ITER-Like Wall Project
One of the main challenges for fusion reactors is the compatibility between a reactor-grade plasma and the materials facing the plasma (the “First Wall”). Until 2011 JET used carbon composite (CFC) tiles for the First Wall.
However, from JET’s D-T experiments it is obvious that carbon composites are not suitable for the tritium operation due to high carbon migration, leading to tritium deposition in walls. Therefore the ITER design comprises a beryllium-clad First Wall in the main chamber, while use of carbon tiles is limited to the region where the edge plasma is deflected on to the wall (“divertor strike points”) and tungsten tiles are to be used elsewhere on the divertor. Tungsten is very resistant to high temperatures (melting only at 3695 degrees Celsius) but it is a heavy element (proton number 74) that can pollute plasmas considerably: it gets highly ionised in extreme plasma temperatures which causes immense energy losses due to plasma radiation, and dilutes the D-T fuel. Beryllium is a light element with a proton number just 4. However it melts at just 1284 degree Celsius. The combination of beryllium and tungsten has never been tested in a tokamak, let alone in one with ITER-relevant geometry and plasma parameters like JET.

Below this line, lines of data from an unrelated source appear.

POU4F1 (POU class 4 homeobox 1)
Homo sapiens, ChEA3 tissue library, retina

Content: genes co-expressed with the factor in samples of this tissue

Co-expressed genes (300):
INA REEP1 EOMES ELAVL3 SEPTIN3 MSTN RTN1 GNG2 FAM131B SHISA7 SMIM18 GABBR1 IRX2 STMN2 EBF3 MAPT JPH4 NCAN OLFM1 BARHL2 RIT2 NSG1 CRMP1 CPNE9 ATL1
RBPMS CHRNB3 RAB15 TMEM35A ATAT1 SYT13 FXYD7 RBPMS2 POU2F2 PKIA MLLT11 CELF5 CYRIA NALF2 NLGN3 EBF1 C14orf132 SCRT2 PSD2 KCNQ2 GDAP1L1 PIRT TUBA1A NMNAT2 SNCA
CACNG4 ISL1 TAC1 FKBP1B TMEM178A TFAP2D NOVA2 NKAIN1 GPR149 IGLON5 TMEM121B MAP6 RAB6B STMN1 DPYSL5 GAP43 SLC17A6 XPR1 DRP2 SEZ6L RFPL4B HCN3 FGFBP3 RP11-182J1.14 FSTL4
KIF5C CPNE4 CBLN2 MTND6P21 ZCCHC12 CCDC184 MTCYBP21 RBFOX2 NXF4 LRFN5 PRRT2 NEFM PGM2L1 GLRA2 CD200 PIP4K2B CNIH2 SBK1 CALM2 FXYD6 KIAA0408 MAGEE2 FAR2P2 DACH2 ZNF521
STMN4 RIMS3 PLEKHA6 CCER2 PAK5 DNMT3B ACTL6B CRABP1 HS3ST5 BMERB1 FERD3L CD24 WASF1 GDI1 P2RX3 CDH20 CNR1 KIF3C SCN2A FNDC5 CHRNA6 TMSB15A PPP1R14C STK32A CACNB1
SCUBE3 TUBBP5 CUX2 ADD2 SIX3 DPYSL3 FYN EPHB1 HMGCS1 RUSC1 ELAVL2 INPP5F TEX14BP PTPN5 GDPD2 KIF5A GPR173 ARHGAP33 LGALS8 LPAR2 GRIA2 PNMA3 TP53I11 GTF2IP4 TAGLN3
ISLR2 MEAF6 PCDH19 BCL9 HMGN2P15 RP11-385J1.3 SEMA6A MTMR4 FAXC COCH NAGK PNMA1 VASH2 BASP1 MPPED1 DNAAF9 LRRN3 ZNF711 CTD-3018O17.5 VANGL2 KLF7 PTPRO CTNND2 HMGCR RBFOX1
PTCH1 RNF112 BRINP2 POU6F2 CEP15 MAPRE2 SEPTIN6 PLCH1 PAX6 NUDT11 MAPK10 ZC2HC1A CTB-167G5.7 RP11-12L8.2 SOBP ASXL3 JAKMIP2 RALGPS1 MATCAP1 ASTN1 GTF2IP1 MARCKSL1 PRPH DCX STX7
ATP9A FAM238A LSM11 MEX3A CASTOR3P MTNR1A VSTM2L CYP4X1 NOVA1 ZSWIM5 SSBP3 ONECUT2 GRM3 FGF9 TMEM151B PJA1 AC108448.2 MSANTD3-TMEFF1 UNC13A RUNDC3B RP11-486O13.5 LRRC55 CDK5R1 POU4F3 HMGB3
TEKT1 LGI2 GNG3 SLC7A3 CADM3 KLHL1 ST8SIA2 DYNC1I2 H2BW2 GABBR2 MAGED4B LUC7L NXF2B TRH HNRNPA1 TRO MTUS2 ZNF512 TLE4 L1CAM PPP1R1C APBB3 POGZ ZKSCAN2 FOXN4
RAB6D RBFOX3 ABAT TSPYL4 ZNF528 CLVS2 PEG3 CELF4 TOX ARK2C SLC25A14 ADAM11 NHLH2 KIDINS220 VSTM2B RBM4B SMIM17 UPF3A SYT7 ATP6V1G2 BNIP3P9 LYSMD4 RP11-293D9.2 SMYD2 PBX2
SLC4A8 MARK1 HCN4 DPF1 ARGLU1 PARP6 RNF144A FAR2 TMEM132D RP11-420K14.2 CTC-278L1.1 IPMKP1 ZDHHC8BP MYT1L TRIM67 AGPAT4 TMTC2 HSPA12A TUBB2A TCEAL7 GPRASP3 GNAL SUGP2 ALPK3 ACAT2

The JET experimental programme focuses on optimising operating scenarios compatible with the ITER-Like Wall. The level of retained tritium and its dependence on plasma parameters will be determined. Plasma performance will be tested to show that the level of tungsten reaching the core is acceptably low. The lifetime of the wall will be studied with ITER-relevant power loading provided by increased heating due to Neutral Beam Enhancement Project. Also notice the synergy in the pan-European fusion research: while the German Association Euratom-IPP Garching with ASDEX Upgrade tokamak is exploring the viability of an all-Tungsten first wall (tungsten is considered the long-term front runner as a material for fusion reactors), JET will be looking at more immediate ITER needs.